One subsystem of 948102.3 (emmamglass/ProbioticsAndWomensHealth), a genome-scale metabolic model of Mycobacteroides franklinii: 10 reactions and 32 genes.
The model file names no subsystems; reactions are grouped by the subsystem or pathway that their identifiers have in BiGG, VMH, KEGG or MetaCyc.

1. thiosulfate:6-decylubiquinone oxidoreductase, EC 1.8.5.2
   Decylubiquinone + 2 H2S2O3 <=> Decylubiquinol + Tetrathionate  (cytosol)
   Genes: ccai:NAS2_1288 or plak:A1s21155_01840 or bamn:BASU_0474 or mabb:MASS_1869

2. alkanesulfonate, reduced-FMN:oxygen oxidoreductase, EC 1.14.14.5
   Alkanesulfonate + FMNH2 + O2 <=> FMN + RCHO + H2O + Sulfite  (cytosol)
   Genes: sals:SLNWT_6669 or meh:M301_2718 or toq:HCG51_03990 or bra:BRADO4512 or ret:RHE_PB00119 or azl:AZL_b02540 or mtea:DK419_03010 or mab:MAB_2219 or pam:PANA_1376 or calo:Cal7507_1273 or miz:BAB75_20240 or azr:CJ010_11095 or mrh:MycrhN_4299 or ret:RHE_PB00125

3. thiosulfate:cyanide sulfurtranserase, EC 2.8.1.1
   HCN + H2S2O3 <=> Thiocyanate + H+ + Sulfite  (cytosol)
   Genes: msao:MYCSP_00370 or rop:ROP_30000 or mche:BB28_03560 or mste:MSTE_03784

4. Phosphoadenylyl-Sulfate Reductase (Thioredoxin), EC 1.8.4.8
   3-phosphoadenylylsulfate + trdrd <=> Adenosine 3-5-bisphosphate + H+ + Sulfite + trdox  (cytosol)
   Genes: mab:MAB_1661c

5. Sulfite:ferricytochrome-c oxidoreductase, EC 1.8.2.1
   H2O + Sulfite + 2 Cytochrome c3+ <=> Sulfate + 3 H+ + 2 Cytochrome c2+  (cytosol)
   Genes: pue:FV140_19685

6. hydrogen-sulfide:flavocytochrome c oxidoreductase, EC 1.8.2.3
   2 Cytochrome c3+ + H2S <=> H+ + S + 2 Cytochrome c2+  (cytosol)
   Genes: rbn:RBXJA2T_03663

7. Sulfite Reductase (Ferredoxin), EC 1.8.7.1
   6 H+ + Sulfite + 6 Reducedferredoxin <=> 3 H2O + H2S + 6 Oxidizedferredoxin  (cytosol)
   Genes: msal:DSM43276_01524

8. dimethyl sulfide:menaquinone oxidoreductase, EC 1.8.5.3
   Methyl sulfide + mql7 + H2O <=> DMSO + Menaquinol  (cytosol)
   Genes: btra:F544_11160

9. 3'-Phospho-5'-Adenylyl Sulfate 3'-Phosphohydrolase, EC 3.1.3.7
   H2O + 3-phosphoadenylylsulfate => Phosphate + APS  (cytosol)
   Genes: miz:BAB75_11335 or rby:CEJ39_10445 or miz:BAB75_16800

10. Amp,Sulfite:Acceptor Oxidoreductase (Adenosine-5'-Phosphosulfate-Forming), EC 1.8.99.2
   APS + FADH2 => FAD + Sulfite + AMP + H+  (cytosol)
   Genes: deo:CAY53_05540 or hals:D7D81_17750

Subsystem: Sulfur metabolism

━━━━━━━━

**Task prompt**
Write out exactly, please, the lines beginning at the start of the material and ending with the line that holds "The model file", both included.

**Your solution**
One subsystem of 948102.3 (emmamglass/ProbioticsAndWomensHealth), a genome-scale metabolic model of Mycobacteroides franklinii: 10 reactions and 32 genes.
The model file names no subsystems; reactions are grouped by the subsystem or pathway that their identifiers have in BiGG, VMH, KEGG or MetaCyc.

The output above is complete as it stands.